Bangkok Bill's World of Goldcraft:
Specializing tends to be easier; you know your market better; and takes less time; while diversifying takes more time; can lead you to sometimes post things at less than the optimal amount due to lack of knowledge/time; but does help ensure profits in the case of one market drying up. So which should you do?

Break The Bank
Interesting timing for this carnival topic. I just finished writing a series on buyer awareness, at the end of which I proposed a non-traditional take on diversification. The question itself is not easily answered since it doesn’t really come down to choosing one over the other, but rather to knowing when to specialize and when to diversify. I think I’ll begin to answer this question by first of all expanding it from two options to four.

Bank of Wukam
The topic this month is whether it is better to focus on one market, controlling it completely, or to spread yourself over multiple markets, always ensuring you have your hand in something. The obvious and easy answer is, of course, "both!" But obvious and easy answers are rarely much fun. So instead, I'll try to break them down, and figure out which choice is best under what circumstances.

Nerf Faids
I first came into the real community of gold making last fall.  Someone in a community I read had just reached the gold-cap and I wanted to be just like them.  They did it entirely through glyphs back when they were booming in early Wrath and I set forth to do the same.  I did the exact same thing. Glyphs glyphs glyphs 24/7. It's all I sold.  I was on my toon every 20 minutes cancelling and reposting.

Xander's Gold Mine
Well there are many answers to this question if you could choose to do one or the other or even  both. There is really no right answer its what you want to do. Lets take a look at all three possibilities and then at the end I will give you my opinion.

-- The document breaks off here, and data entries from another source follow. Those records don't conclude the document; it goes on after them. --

Paper: PMC7539462
Gene lists read by software from the paper's tables and supplementary files (Rummagene). Names were converted to human gene symbols, whatever the organism studied; row order is not kept.

Column: 12967_2020_2552_MOESM1_ESM.xlsx-Table_S4-Table_S4_Genes_positively_correlated_with_risk_score_in_GBM_in_TCGA_and_CGGA
Caption: from glioma patients was acquired from The Atlas of Noncoding RNAs in Cancer (TANRIC) [**1**]  Additional file 1. Table S1. Clinical and molecular information of glioma cases included in this study. Table S2. 149 PMT-related lncRNAs in four modules. Table S3. The distribution of clinical and molecular charateristics between high- and low-risk groups. Table S4. Genes positively correlated with risk score in GBM in TCGA and CGGA
Genes (291): ABHD11 ACAP1 ACCS ADM AEBP1 AGA AIFM2 AKIP1 ALDH3B1 ALDOA ALG1 ANG ANKRD37 ANXA1 ANXA2 ANXA4 ANXA5 AP1S3 AP4M1 ARHGAP18 ARPC1A ARSD ARSJ ASL B3GAT3 B3GNT5 B3GNT9 BACE2 BCL3 BCL7B BET1L BHLHE40 BIRC3 BLVRB BRI3 C1RL CARD19 CASP4 CASP8 CAST CATSPER1 CAVIN1 CCDC24 CCR10 CD151 CD44 CD58 CD99 CEBPD CEP112 CFAP119 CFAP96 CHI3L1 CHID1 CHL1 CHST12 CHST2 CHST6 CLCF1 CLDN1 CLEC18B CLEC5A CLIC1 CMTM3 CNPY4 COPZ2 CPQ CTBS CTF1 CTSA CYB561 CYREN CYSTM1 DBNL DCTD DIRAS3 DNAAF5 DNAJC22 DNAJC30 DPY19L1 DPYD DRAM1 DRG2 DUSP3 DYNLT3 EFEMP2 EGF EMP3 EOLA1 EPS8L2 ERLIN2 ERMAP EVA1C F3 FAH FAM174A FAM20C FAM3C FAM50B FAS FBXO17 FCGR2B FCHSD1 FES FGFRL1 FGGY FKBP9 FNDC11 FNDC4 FOSL1 FSTL3 FURIN G6PC3 GALNS GALNT11 GGACT GLB1 GLB1L GLT8D1 GNA12 GPR157 GPR3 GSAP GSTK1 HDHD3 HEBP1 HEXA HEXB HFE HIVEP3 HMGCL HRH1 HSD3B7 HSPB1 HTRA1 ICAM1 IFT22 IL15 IL7 IQGAP1 IRAK2 IRX5 ITGB5 KCTD11 LCTL LDHA LGALS1 LIAT1 LIF LITAF LOX LRRFIP1 MAF MAFF MAFK MALSU1 MAP1LC3A MAP2K3 MAP3K6 MAST4 MCUB MED10 METRNL METTL23 MFSD1 MGAT4B MGST1 MICALL2 MNMIP1 MORN3 MSN MYCBPAP MYL12A NAGLU NFKBIZ NMNAT3 NMRAL1 NOL3 NRCAM NTAN1 ORAI3 OSBPL3 OSMR P3H2 PAM PARVA PIGB PIGV PIR PKM PLAUR PLK3 PLOD2 PMP22 PNPLA4 PODNL1 POGLUT3 POLD4 PPCS PPM1J PRDX6 PRSS36 PTPMT1 PTPN7 QNG1 RAB36 RABGEF1 RAC1 RBKS RBM47 RBPMS REXO2 RGN RIC8A RIN1 RNF135 RNH1 RPL3L RRAS S100A10 S100A16 SDC4 SERPINB1 SERPINB6 SERPINE1 SGMS2 SIAE SIRT3 SLC16A3 SLC17A9 SLC25A20 SLC2A10 SLC2A3 SLC35G2 SLC39A13 SLC43A3 SLC4A3 SLC66A3 SMIM3 SMPD1 SNX10 SNX21 SOCS3 SPAG4 SPATA33 SPATS2L SPDYE3 SQSTM1 SSC4D SSH3 STEAP3 SUMF1 SWAP70 SYTL2 TAGLN TAGLN2 TCTA TCTN1 TCTN2 TEX26 TICAM2 TMBIM1 TMED4 TMED9 TMEM107 TMEM150A TMEM234 TMEM255B TMEM35B TMEM71 TNFRSF12A TNFRSF1A TOM1L1 TOMM7 TPP1 TRADD TRIP6 TSLP TSPAN4 TTC12 TUBA1C TXNDC11 UPP1 VAMP5 VASN VENTX VIM VMP1 VWA5A ZDHHC1 ZDHHC4

Column: 12967_2020_2552_MOESM1_ESM.xlsx-Table_S4-Unnamed_5
Paper: PMC12796342
Source: Rummagene, which extracts columns of genes from supplementary tables. Genes are given as human symbols even where the study used another organism, and not in the table's order.

Column: 41598_2025_31297_MOESM2_ESM.xlsx-Fig3b_HD1-11_HTR8-Unnamed_1
Genes (9): HDAC10 HDAC11 HDAC2 HDAC3 HDAC4 HDAC5 HDAC6 HDAC8 HDAC9
Column: mmc5.xlsx-h_all_v2022_1_Hs_symbols-Unnamed_150
Genes (1292): ABAT, ABCC10, ABCC6, ABCG2, ABCG4, ABL1, ABRAXAS1, ABT1, ACE, ACKR4, ACO1, ACOX2, ACSS1, ACTA2, ACTN3, ACVR1, ADA2, ADAM21, ADAMTS9, ADCY10, ADCY4, ADCY8, ADCYAP1, ADCYAP1R1, ADGRA3, ADGRB3, ADIPOR1, ADORA1, ADORA2A, AGK, AGT, AGTR2, AIRE, AJAP1, AKIRIN2, AKR1B10, AKT3, ALS2, AMELX, AMER3, ANAPC1, ANAPC15, ANG, ANGPT1, ANGPTL3, ANKRD33, ANKRD53, ANKRD6, ANKRD9, ANO1, ANO10, ANP32B, ANXA2, ANXA6, AP1M1, AP2A2, AP3D1, AP3M1, APEX1, APLF, APOC1, APOE, APOF, APOH, APOLD1, APP, APPL2, APRT, AQP1, AQP10, AR, ARF4, ARFGAP3, ARG2, ARHGAP1, ARHGAP11B, ARHGAP35, ARHGEF15, ARHGEF16, ARHGEF19, ARHGEF7, ARRB1, ASAH2, ASGR2, ATAD5, ATF1, ATF3, ATF4, ATOH7, ATP12A, ATP13A2, ATP1B2, ATP1B4, ATP2B4, ATP5F1D, ATP6V0D2, ATP7B, ATP8B3, AURKB, B3GALT1, B4GALT5, BACE1, BAIAP3, BBS7, BCL2, BCL3, BCL9, BCO1, BGLAP, BHLHE23, BICD1, BIN1, BIRC2, BIRC5, BLOC1S1, BLOC1S3, BMERB1, BMP2, BMPR2, BOK, BOP1, BPI, BRCA1, BRD1, BTC, BTG1, C10orf90, C2CD2L, C4BPB, CACNA1A, CACNA1C, CACNA1S, CACNA2D4, CACNB2, CACNG7, CALM2, CAMK1, CANX, CAPG, CARNMT1, CARS1, CASP3, CASP4, CATSPERG, CAV1, CBARP, CCAR2, CCDC40, CCDC57, CCL11, CCL24, CCL3, CCL5, CCN1, CCN2, CCN3, CCNB1, CCNB2, CD2BP2, CD300A, CD3E, CD4, CD40, CD40LG, CD46, CD74, CDC25A, CDC26, CDC40, CDC42EP1, CDC7, CDK1, CDK5RAP3, CDO1, CENPW, CEP104, CEP19, CEP290, CERCAM, CFAP95, CFL1, CFLAR, CGGBP1, CGNL1, CH25H, CHD7, CHEK1, CHGB, CHKA, CHM, CHODL, CHRM1, CHRM3, CHRNA6, CHST10, CHST12, CHST14, CHSY3, CHUK, CIAPIN1, CIRBP, CKAP5, CKB, CKS1B, CKS2, CLASP1, CLCNKB, CLIC1, CLN3, CLRN1, CLSTN1, CMPK2, CNGA1, CNN1, CNN3, CNNM4, CNOT1, CNOT6, CNOT6L, CNR1, CNR2, COG1, COG2, COL13A1, COL3A1, COQ2, COTL1, COX4I2, COX7B, COX7B2, CPNE7, CPT1C, CREB1, CRHR1, CRK, CRLS1, CRP, CRTC3, CRYGB, CSDC2, CSE1L, CSF1R, CSH1, CSHL1, CSNK1E, CSNK2A1, CSNK2A2, CSRP3, CST3, CTBP1, CTC1, CTNNA2, CTNNA3, CTNNB1, CTNS, CTSG, CTTN, CUL4B, CXCL16, CYBB, CYP19A1, CYP26C1, CYP2C8, CYP2D6, CYP51A1, CYP8B1, CYRIB, CYTL1, DAB2, DAB2IP, DACH1, DACT2, DAG1, DAP, DAZ1, DBN1, DBNDD2, DBNL, DCAF1, DCAF7, DCK, DCP1B, DCTN5, DCUN1D1, DDO, DDRGK1, DDX1, DDX11, DECR2, DEFA3, DEFA4, DERL3, DES, DEUP1, DGKZ, DHX38, DISC1, DKK1, DLG1, DLG4, DLG5, DLX4, DMTN, DNM2, DOCK1, DOLK, DPH7, DPY19L2, DRC2, DRD2, DRD3, DRG1, DRG2, DSC1, DSCAML1, DTNA, DUOX1, DUS1L, DUSP1, DVL3, DYNC2H1, DYNC2I2, DYNLL1, DYNLRB2, ECE1, ECI1, ECT2, EDEM1, EDN2, EDNRB, EEA1, EFCAB7, EFNB1, EGF, EGLN1, EGR1, EGR3, EIF2AK1, EIF2AK4, EIF2D, EIF3D, EIF3E, EIF4A2, EIF4B, ELOVL3, ELSPBP1, EMILIN1, EN1, ENAH, ENOSF1, EP400, EPCAM, EPHA1, EPHA2, EPHA3, EPHA4, EPHB2, EPHB3, ERAP1, ERAS, ERBB4, ERC1, ERO1A, ERRFI1, ESYT3, ETFB, EXOSC2, EXOSC4, EZHIP, EZR, F12, F2, F2RL1, F2RL3, FAAP20, FABP3, FAM3A, FAM91A1, FBH1, FBLN1, FBXO4, FBXO45, FBXO6, FBXO7, FCHSD1, FDX1, FES, FEZ1, FEZF2, FGF18, FGF4, FGF9, FGFR2, FGL1, FHL1, FKBP15, FKBP4, FLNA, FLT3, FLVCR1, FN1, FNTB, FOLR1, FOSB, FOXC1, FOXC2, FOXE3, FOXJ1, FOXJ3, FOXL2, FOXN3, FOXO1, FOXO4, FOXP1, FPR2, FSCN1, FSTL4, FURIN, FUT7, FXR1, FZD2, FZD7, G6PC2, GABBR1, GABRA3, GAD1, GADD45A, GADD45G, GALNT11, GALR1, GALR2, GAPDH, GATA5, GATD1, GBA1, GCLC, GDI2, GEM, GFUS, GH1, GH2, GHR, GIT1, GJA1, GJB1, GJB2, GLI3, GLIS2, GLP1R, GLRA2, GLS2, GNAT3, GNB4, GNB5, GNG2, GNG4, GOLGA8J, GOSR1, GPBAR1, GPC4, GPD1L, GPER1, GPHA2, GPR65, GPS2, GPX1, GPX8, GRB2, GREM1, GRID2, GRIN1, GRIN2B, GRM5, GRP, GSAP, GSK3A, GSK3B, GSN, GSTA4, GSTM2, GTF2A1, GUCA1A, GUCY1B1, H1-3, H1-8, H2AC18, H2AC6, H2AC8, H2BC1, H3-3B, H3C12, H3C6, H4C15, H4C3, H4C4, HAAO, HAND1, HAS1, HASPIN, HAVCR2, HCFC1, HCK, HCN2, HDAC2, HDAC3, HDAC7, HDAC8, HDGFL2, HERC1, HERC2, HES4, HEXIM2, HIF1A, HIP1R, HLA-A, HLA-C, HLA-DMB, HLA-DPB1, HLA-DQA1, HLA-DQB1, HLA-G, HMGA2, HMGN3, HMOX2, HNRNPL, HOXA9, HPF1, HPN, HS2ST1, HS6ST1, HSP90AB1, HSPA1A, HSPBP1, HSPD1, HTR2B, HUNK, ID3, IDH2, IDO1, IDO2, IFI16, IFIT1, IFIT1B, IFIT5, IFNA10, IFNA6, IFNG, IFNLR1, IFT20, IFT54, IFT57, IGF1, IGF1R, IGL, IGSF9B, IL12RB1, IL13, IL13RA2, IL17A, IL1A, IL1B, IL1R2, IL23A, IL4, IL4I1, IL4R, IL5, IL6, IL7, IL7R, ILRUN, IMPG2, INAVA, INCA1, INHBB, INPP5K, INS, IQGAP3, IRF7, IRF8, IRS2, IRS4, ISCU, ITGA11, ITGA2, ITGA5, ITGAE, ITGAM, ITGAV, ITGB1, ITGB1BP1, ITGB3, ITPR1, JADE1, JAG1, JAG2, JAGN1, JPH3, KALRN, KANK1, KANK4, KCNC2, KCNC4, KCND2, KCNF1, KCNIP1, KCNIP3, KCNJ3, KCNK17, KCNK3, KCNK5, KCNMB1, KCNQ1, KCTD6, KDM1A, KDM3A, KDM6A, KDR, KIAA0319, KIF13A, KIF13B, KIF18B, KIF2C, KIF4B, KIFAP3, KIFC1, KIT, KITLG, KLF15, KLF4, KLHDC2, KLHL24, KLK1, KLK3, KLK6, KRAS, KRT25, KRT9, KRTAP26-1, KRTAP4-1, KYAT3, KYNU, LARGE1, LCE7A, LCK, LCMT1, LDLRAD4, LEFTY2, LEPR, LHCGR, LHFPL5, LIMA1, LIMK1, LIMK2, LIPH, LIPI, LMO2, LOC102723407, LORICRIN, LRP4, LRP6, LRRTM3, LRSAM1, LTB4R, LYL1, LYN, M6PR, MACROH2A1, MAG, MALSU1, MAN2C1, MANBA, MAP1LC3B2, MAP2K2, MAP3K11, MAP3K13, MAP4K2, MAPK1, MAPK3, MAPK8IP2, MAPKAPK3, MARCHF10, MARCHF7, MARK1, MARK2, MBNL1, MBOAT2, MBOAT7, MBP, MC5R, MCM3, MCM3AP, MCPH1, MDC1, MECP2, MED4, MED8, MEF2C, MEGF10, MEIOSIN, MELK, METTL16, METTL8, MFSD2A, MFSD2B, MGAM, MICB, MKKS, MLLT3, MLST8, MMP14, MMP2, MMP20, MMP3, MOAP1, MRC1, MRPL21, MRPL41, MRPL45, MRPS14, MSH4, MSH5, MSRA, MSX1, MT-CO2, MT2A, MTFMT, MTFR1L, MTHFD1, MTHFD2L, MTMR2, MTMR4, MTOR, MVP, MX1, MYB, MYC, MYCBP2, MYD88, MYF5, MYLK, MYO6, MYO9B, MYRIP, MZT1, N4BP1, NAA35, NAT1, NCBP2, NCF1, NCK1, NCKAP1L, NCS1, NDEL1, NDRG3, NDUFA9, NDUFAB1, NDUFB4, NDUFB7, NDUFS6, NEDD4, NEFM, NEK7, NEU4, NEURL2, NFKB1, NFKBIA, NFKBID, NHERF1, NIPSNAP2, NLK, NLRC4, NLRP10, NLRP2, NME1, NMNAT2, NOD2, NOP2, NOP53, NOX4, NPHP3, NPIPA1, NPPC, NPS, NR1D1, NR1H4, NRCAM, NRK, NRP1, NSF, NTRK1, NTS, NUDT5, NUP153, NUP205, NUP62, NUS1, NYNRIN, OMA1, ONECUT2, OPN4, OR10G3, OR1A2, OR2AJ1, OR2G3, OR5B17, OR5L2, OR5V1, OR6C68, OR6T1, OSBPL7, OSMR, OXT, P2RY1, PADI2, PAGE4, PALM, PAN3, PAPOLA, PARD6A, PARK7, PARP6, PASD1, PATL2, PAX4, PBXIP1, PC, PCDH15, PCDH17, PCDHGB3, PCDHGC3, PCK2, PCYT1B, PDCD10, PDCD5, PDE11A, PDE12, PDE2A, PDE3A, PDE7A, PDGFB, PDGFRA, PDGFRB, PDK1, PDK2, PDK4, PDZK1, PEA15, PFKM, PGAM5, PHGDH, PIGX, PIK3C3, PIK3CG, PIM2, PIN1, PINK1, PIP4P1, PIRT, PITPNM3, PKD2, PLA2G4C, PLA2G5, PLCB1, PLCD1, PLCD3, PLCE1, PLEC, PLEKHO1, PLK1, PLPP6, PLRG1, PMF1, PMP22, PNP, POF1B, POLG, POLR2A, POLR2E, POLR2G, POLR2L, POLR3H, POU3F2, PPFIA1, PPFIA2, PPM1B, PPP1R3D, PPP1R3E, PPP3CB, PPP3CC, PPP3R2, PRAG1, PRDM15, PRDX2, PRELID1, PREX1, PRG3, PRICKLE1, PRKAB1, PRKCB, PRKCD, PRKCE, PRKDC, PRNP, PROKR2, PRPF8, PSEN1, PSMB10, PSMB3, PSMB7, PSMB9, PSMD1, PSMD12, PSMD13, PSMD3, PSMD9, PSME1, PSME4, PSMG2, PTEN, PTK2B, PTN, PTP4A2, PTPN1, PTPN11, PTPN13, PTPN23, PTPN6, PTPRM, PTPRN, PTPRN2, PUS7L, PZP, QRICH2, RAB11A, RAB13, RAB1A, RAB27B, RAB40AL, RAB5A, RAB5B, RAC1, RAC2, RAD51, RAF1, RAP1GDS1, RAP2C, RAPGEF2, RARA, RASD2, RASGEF1C, RASGRP4, RAX, RB1, RBBP4, RBFOX2, RBL2, RBMY1B, RCC2, RDX, RECQL4, REG3G, RELN, RESF1, RETREG3, RGS2, RHOA, RHOB, RHOBTB2, RHOQ, RIC1, RIGI, RIMS2, RIN2, RMI1, RNASE1, RNF139, RNF34, ROPN1, RPGR, RPGRIP1, RPGRIP1L, RPL13, RPL22L1, RPL3, RPS11, RPS19, RPS21, RPS6KA5, RPS8, RRAD, RSPO1, RTBDN, RUNX1, S1PR1, SAMD14, SAR1B, SASH3, SAXO1, SCAMP5, SCGB2A2, SCIMP, SCN1B, SCNN1D, SCNN1G, SCRIB, SCRT1, SCT, SDC2, SDE2, SDHAF2, SEC22B, SELE, SELENOK, SEMA3D, SEMA3F, SEMA6A, SEPTIN1, SERPINA5, SERPINE1, SERPINE3, SERPINF2, SERPINH1, SETD3, SETD7, SFRP5, SGF29, SGTA, SGTB, SH3GL2, SHANK3, SHH, SIGLEC15, SIMC1, SIN3A, SIRPA, SIRT1, SIX1, SIX3, SKP2, SLA, SLAIN1, SLC16A3, SLC17A9, SLC18A2, SLC18A3, SLC19A1, SLC1A3, SLC24A4, SLC25A22, SLC25A29, SLC26A4, SLC28A1, SLC28A2, SLC29A2, SLC30A1, SLC30A3, SLC32A1, SLC34A1, SLC35B3, SLC38A2, SLC4A1, SLC4A9, SLC6A19, SLC6A4, SLC6A9, SLC7A11, SLC7A2, SLC7A5, SLC7A7, SLC8A2, SLC8A3, SLC9A2, SLC9B2, SLCO4C1, SLF2, SLFN12, SLFN13, SLIT1, SMAD3, SMAD4, SMARCC1, SMARCD1, SMC1A, SMCR8, SMO, SMPD2, SMPD3, SMYD3, SNAI2, SNAPIN, SNCA, SNN, SNRNP200, SNRPD2, SNX17, SNX6, SOCS4, SORT1, SOX10, SOX8, SOX9, SPARCL1, SPATC1L, SPG21, SPHK2, SPI1, SPIDR, SPIRE2, SPNS2, SPO11, SPPL3, SPRN, SPRTN, SPTBN1, SPTLC2, SRC, SRD5A1, SREBF1, SRGN, SRPK3, SS18L1, SSNA1, SSTR4, STAC2, STAG2, STIL, STK4, STKLD1, STMN4, STX1A, SULF1, SULT1A2, SUMO1, SV2A, SYCP1, SYK, SYNDIG1, SYNGAP1, SYNGR1, SYNJ2BP, TAC4, TAF10, TAF9, TAF9B, TAFAZZIN, TALDO1, TAS2R43, TASOR, TBC1D2, TBC1D20, TBC1D8B, TBX21, TBX22, TBX6, TCP1, TCTN3, TEAD2, TEKT3, TENT5A, TERF1, TESK1, TET2, TEX261, TFDP3, TFRC, TGFA, TGFB1, TGFB2, TGFB3, TGFBR1, TGFBR2, TGFBR3, TGS1, THAP11, THBS2, THOC1, THRA, TIRAP, TLE3, TM4SF1, TMEM225, TMEM250, TMEM59, TMEM70, TMIE, TMOD3, TMOD4, TMSB4X, TMTC2, TNC, TNFAIP3, TNFSF4, TNR, TOP2B, TOR1A, TP53, TPH1, TPPP2, TPR, TPRG1L, TRAPPC12, TREM2, TRIM25, TRIM32, TRIM37, TRIM62, TRPM4, TRPV1, TSC1, TTC21B, TTC39A, TTC39C, TUBA1C, TUBB3, TUBB6, TUBGCP5, TWF1, TWIST1, TWSG1, TXK, TYROBP, UBA52, UBB, UBE2J2, UBE2N, UBE2S, UBXN1, UCP1, UCP2, UFC1, UGGT1, UIMC1, ULBP2, UNC13C, UPP2, UQCRH, USH2A, USP21, USP25, VAMP8, VASH2, VEGFA, VGF, VIPR1, VPS26B, VPS29, VPS41, VPS72, VSNL1, VTN, WBP2NL, WFDC13, WIPI2, WNT3, WNT7B, WRNIP1, WT1, WTIP, XRN1, XRN2, YBEY, YIPF6, YJEFN3, YWHAE, ZBED2, ZBP1, ZBTB20, ZBTB49, ZC3H7A, ZCWPW1, ZDHHC15, ZDHHC4, ZDHHC5, ZFHX3, ZFP36, ZFP36L2, ZFYVE26, ZMYND8, ZNF143, ZNF146, ZNF16, ZNF169, ZNF205, ZNF335, ZNF385A, ZNF441, ZNF524, ZNF572, ZP2, ZPBP2, ZPR1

Kaliope's Wow Crafting Blog
The latest Carnival topic from JMTC got me thinking about the idea of whether it's better to specialize or diversify as a new Auction House player. Obviously folks who've been playing the markets for a while have already made their choice on this question, so its the newcomers who generally face this issue. Given my background in tech support, I tend to follow the KISS philosophy when introducing new ideas to people. It's easy for players to get overwhelmed in a game as complex as WoW, so why not start in a small pond and work your way up? This is why I would advocate specializing for the budding auction house dabbler.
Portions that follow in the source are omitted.